| Extracted data |
Relations of Homo sapiens FREM3 in curated interaction databases, through Pathway Commons

FREM3 interacts with KRT17 (BioGRID) [PMID 29859926]; PRKD2 (BioGRID) [PMID 30652415].
Organism: Saccharomyces cerevisiae S288C
Source: Gene Ontology annotations
Aspect: biological process
Evidence codes: IDA direct assay; IEA electronic annotation; NAS non-traceable author statement

Genes annotated directly (7):
- DCS2 (5'-(N(7)-methyl 5'-triphosphoguanosine)-(mRNA) diphosphatase): involved in, IDA PMID:15240832; IEA
- DCS1 (5'-(N(7)-methyl 5'-triphosphoguanosine)-(mRNA) diphosphatase): involved in, IDA PMID:15240832; IEA
- TCO89 (Tco89p): involved in, NAS PMID:14736892
- TOR1 (phosphatidylinositol kinase-related protein kinase TOR1): involved in, NAS PMID:14736892
- LST8 (TOR complex subunit LST8): involved in, NAS PMID:14736892
- KOG1 (ubiquitin-binding TORC1 subunit KOG1): involved in, NAS PMID:14736892
- TOR2 (phosphatidylinositol kinase-related protein kinase TOR2): involved in, NAS PMID:14736892

Complexes and other annotated entities (2):
- TORC1 serine/threonine-protein kinase complex, TOR2 variant: involved in, NAS PMID:14736892
- TORC1 serine/threonine-protein kinase complex, TOR1 variant: involved in, NAS PMID:14736892

Further genes annotated to more specific terms (13):
- ERT1 (Ert1p)
- GAL3 (transcriptional regulator GAL3)
- GZF3 (Gzf3p)
- CBF1 (Cbf1p)
- GAL4 (galactose-responsive transcription factor GAL4)
- LSO2 (Lso2p)
- DAL80 (Dal80p)
- SSN8 (cyclin-dependent protein serine/threonine kinase regulator SSN8)
- GAL1 (galactokinase)
- SNF5 (Snf5p)
- GAL80 (transcription regulator GAL80)
- RAS2 (Ras family GTPase RAS2)
- SRB8 (Srb8p)

GO term: response to nutrient
Any process that results in a change in state or activity of a cell or an organism (in terms of movement, secretion, enzyme production, gene expression, etc.) as a result of a nutrient stimulus.
Identifier: GO:0007584
Synonyms: response to nutrients
Parent terms: is a response to nutrient levels; is a response to chemical
Child terms with annotated genes: cellular response to nutrient (14)
Tbccd1, Bcar3, Lsm11, Axl, Cct7, Ogfod2, Heyl, Mcat, Tbc1d10b, Hoxb6, Pmpcb, Ncbp1, Dglucy, Dapk2, Vps51, Snrpc, Ost4, Ttll11, Cstb, Ncoa7, Fbxo30, Cdc25b, Ddx20, Nkpd1, Nsd3,
Hs3st1, Slf2, Rom1, Odf2, Mul1, Dbndd2, Stkld1, Pgc, Tssc4, Pla2g1b, Sdad1, Lmbr1, Spred2, Mnd1, Pygo2, 1700064H15Rik, Bbx, Spdye4b, Gabpb2, Tead2, Senp6, Spryd3, Map4k2, Zkscan4, Tspan17,
Ciao1, Emc9, Slc25a45, Osbpl9, Nktr, Fam185a, Fmr1, Mecp2, Golm2, Pam16, Slc1a5, Nudt9, Vps13b, Xab2, Wdfy1, Psmc6, Atf6, Serpina3i, Med27, Brms1l, Atp5mj, Ca9, Slc25a15, Atrip, Cyth3,
Cd37, Mad2l2, Itga6, Tut7, Marchf7, Greb1, Slc5a3, Ftl1, Cep20, Pik3ip1, Fibp, Marchf9, Apobec1, Zfp738, Spata6, Zbtb17, Slc25a31, Ankrd35, Magi1, Pcdhga11, Ppm1e, Cox7b2, Macroh2a1, 4933406P04Rik, Ddx46,
Rraga, Ctnnb1, Tigd2, Brca1, Rnaseh1, Hmcn2, Psmb4, Plch1, Klhl13, Kat14, Slc30a7, Hectd1, Rpl36a, Rab9, Uba52, Snx24, Cfap300, Mzb1, Nvl, Castor1, Cmas, Stard3nl, Mtmr9, Gm11733, Pcdhb22,
Ints14, Tnfrsf13c, Stat6, Rasgrf2, Fxyd4, Zzz3, Nsg1, Zfp110, Gtpbp3, Nat10, Heatr5a, Tbl1x, Tcea3, Zfp830, Ccdc126, Unk, Pipox, Dhx9, R3hdm2, Samd15, Arhgap19, Gm14418, Wdr53, Wasf1, Atp6v1g2,
Mnmip1, Lyrm7, Nedd4l, Nedd4, Bap1, Mixl1, Mettl13, Mrpl41, Furin, Bcl2l12, H2ac8, Gm29394, Coq8b, Idh3g, Lcmt1, Mms19, Nfyb, Kdm3a, Bicd1, Laptm4a, Cdk5r2, Arhgef19, Dalrd3, Pmpca, Sco2,
Traf3, Gab1, Stau1, Gmpr, Samd14, Ndor1, Nat14, Pir, Smox, Pcdhb6, Rnf146, Ptpn1, Tab3, Angptl4, Thap11, Dpf3, Kdm4c, Nap1l3, Baiap2l1, Rgp1, Mrpl14, Oma1, Zfp768, Retreg2, Cdk12,
Ndrg1, Csnk1a1, Defb30, Slc33a2, Amdhd2, Mast2, Kif20b, Magea10, Acyp1, Tcte2, Gramd2b, Slc38a12, Ttc32, Banf1, Nsfl1c, Gusb, Slc12a5, Dop1a, Dnah10, Bzw2, Zc3h6, Ostc, Hexd, Cant1, Chmp1b2,
Ror1, Nyap1, Sema4a, Stk40, Clip3, Nipsnap3a, Kif11, Eif4h, Gpr137, Nkiras1, Ift70b, Gm29427, Slc38a11, Prdx3, Ube2m, Zfp3, Apbb3, E030030I06Rik, Ccnj, Kbtbd11, Magoh, Pop7, Scn3b, Dhrs11, Eftud2,
B3gnt2, Esrrb, Terb2, Rcor3, Zfp467, Tex26, Sub1, Zfp442, Scpep1, Pex11b, Mpv17l2, Lrrfip1, Eno4, Nmt1, Sec16a, Spire2, Bckdk, Klf11, Tmem14a, Fkbp1b, Gtf2ird1, Cdpf1, Kcnmb2, Zfp971, Cit,
Atp5mc3, Snai2, Lypd8l, Nt5c2, Zkscan14, Zfp729b, Ythdf2, Rhbdl1, Fgd1, Plbd2, Cpsf2, Gps2, Nr1h2, Ctps2, Zcchc10, Cdk6, Zbed3, Prob1, Neu2, Mgat2, Krtap1-3, Mmp28, Nt5c, Hspa12b, Sir2l1,
Fam227b, Ncoa4, Sp9, Rad51, Pisd, Nrp2, Zfp74, Rac1, Fam234a, Slc38a6, Chst5, Psmd11, Slc7a3, Gbx2, Pdlim1, Tchp, Tbx5, Prima1, Gpc1, Mbtd1, Gatad2a, Zmpste24, AI987944, Lap3, Tob1,
Eps15, Slamf7, Acaca, Cd59a, Auh, Aven, Snx6, Mrgpre, Erlin2, Tgfbr3l, Anks1, Atp6v1b2, Serf2, Cab39l, Wdr91, Pla2g10, Dnph1, Zfp1, Eif3b, Als2cl, Herc6, Spata6l, Zfp953, Tmem101, Rab14,
Blcap, Derpc, Vars2, Sardh, Vipr2, Grcc10, Nrarp, Nme4, Gnl1, Aldoc, Cyp1a1, Nelfb, Cplane2, Myadml2, Slc2a4, Prkaca, Snrpd2, Hpcal1, Ikbkg, Asap1, Cenps, B3gat3, Rufy4, Tnpo3, Abtb1,
Scrt1, Zc3h18, Ncam1, Cfl1, Elovl4, Fntb, Htra1, Whrn, Itgbl1, Bmp4, Cks1b, Nup85, Cyp7b1, Fbxo36, Coro1a, Slc35e1, Pwp2, Ccdc92b, Runx1t1, Zbtb32, Nbeal1, Ttc9b, Itgb2, Riok1, Eif2ak4,
Exosc10, Pggt1b, Patj, Yars2, Tert, Dtymk, Armcx4, Camkk1, Rpl3, Sf3b3, Lta4h, Med26, Dcakd, Cdk4, Ppp1r16b, Nol8, Ctif, Cenpn, R3hcc1, Lamtor3, Fscn1, Zcwpw1, Fyttd1, Ogfod3, Arhgef3,
Lman1, Vcl, Siah1a, Nek1, Wfs1, Gbp8, Ndufc1, Dleu7, Cpne7, Zfp994, Luc7l, Pigo, Ints8, Mcrip1, Impdh1, Orc2, Plgrkt, Bet1, Sec14l2, Aldoa, Cbx1, Mt-Cyb, Clasp1, Rtn4ip1, Cltb,
Zbtb24, Wdtc1, Snx33, Nme2, Cdc14a, Anapc13, Rcor1, Spdya, 1700010I14Rik, Mppe1, Tcaf2, Pcolce2, Pcdhb1, Arid4a, Spcs3, Acsl1, Abhd5, Malt1, Tubgcp6, Emp1, Bmpr1a, Rad9b, Gpn3, Rhbdl3, Eif1b,
Pdcl, Elob, Ubtd2, Septin11, Corin, Capn6, Ccdc102a, Ifit2, Mpzl1, Atpsckmt, Gdpd2, Eif5, Tnfaip3, Ncoa2, Samhd1, Slc39a11, Dxo, Plcb3, Sh3gl3, Dpy19l3, Katnb1, Ankib1, Cpeb1, Polr3a, Lrrc2,
Ifnlr1, Ticam1, Arc, Arid5a, Smurf1, Ptdss2, Zfp941, Eipr1, Cacng4, Sap30l, Mrpl36, Tex10, Ddt, Gm20604, Irf8, Ndufs2, Zfp189, Grpel2, Nelfe, H6pd, Tmc5, Ssrp1, Klhl10, Gm28041, Chrdl2,
Tyms, Slc66a3, Aph1c, Cd34, H1f3, Eme2, Ncapg, Herc2, Polr3b, Pithd1, Zranb1, Ssc4d, Ptger3, Mroh5, Paip2b, Myl12a, Wdr12, Znrf3, Atat1, Zc3h10, Mad2l1, Pigx, Bcl2l1, Lat, Dcaf8,
Pcdhb10, Sdf4, Scnn1g, Kcne2, Srr, Ap3d1, Cspg5, Ptrh2, Pacs2, Zcchc13, Gnai1, Ap1s2, Ndufb9, Nudt19, Cdk15, Reep2, Fubp1, Cyhr1, Smim12, Lrp12, Cops4, Rps6ka6, Jade2, Med31, B4galt3,
Ube3d, Slc24a5, Csnk2a1, Tbc1d16, Mrpl46, Srrt, Skil, Kif3b, Impact, Mapre3, Abcb1b, Tpp1, Srsf11, Ndufa13, Diaph3, Antxr1, Zcchc9, Cyb5r4, Gdpgp1, Vav3, Nfrkb, Fos, Ivd, Tmem140, C1ql2,
Adcy4, Ltv1, Rps21, Trp53bp2, Pllp, Mpped2, Hunk, Lrp4, Rab3a, Anpep, Dennd5b, Cpz, Smim30, Zfp46, Mxi1, Nr3c1, Nxph3, Abhd17a, Tlnrd1, Tdp1, Fam135a, Ddost, Tnnc2, Rbm18, Mapk15,
Cherp, Pcdha6, Rplp1, Tmem74, Prcp, Bard1, Tmem38a, Sohlh2, Fam114a2, Ube2o, Meiob, Cntd1, Ilkap, Nfasc, Dhodh, Chst10, A330017A19Rik, Sel1l3, Parg, Dnai1, Kiss1, Ndufs1, Nmnat1, Lipo3, Pabpc4,
Rbpms2, Arfip1, Mkks, Srsf1, Mfap1b, Zfp62, Sfrp2, Marcksl1, Hmg20b, Rbm46, Tbc1d23, Ankzf1, Gpx7, Borcs7, Rab5if, Spata20, Spns1, Pus1, Btbd10, Pdpr, Ccno, Nectin3, Palb2, Snx16, Zfp54,
Mtco1, Mrps6, Zfp451, Rhob, Dlgap4, Api5, Rabl6, Yme1l1, Thap12, Eif3e, Fbxl2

| Try it |
Repeat the records above line by line, from the first line through the line that contains "Evidence codes: IDA".

| Answer |
Relations of Homo sapiens FREM3 in curated interaction databases, through Pathway Commons

FREM3 interacts with KRT17 (BioGRID) [PMID 29859926]; PRKD2 (BioGRID) [PMID 30652415].
Organism: Saccharomyces cerevisiae S288C
Source: Gene Ontology annotations
Aspect: biological process
Evidence codes: IDA direct assay; IEA electronic annotation; NAS non-traceable author statement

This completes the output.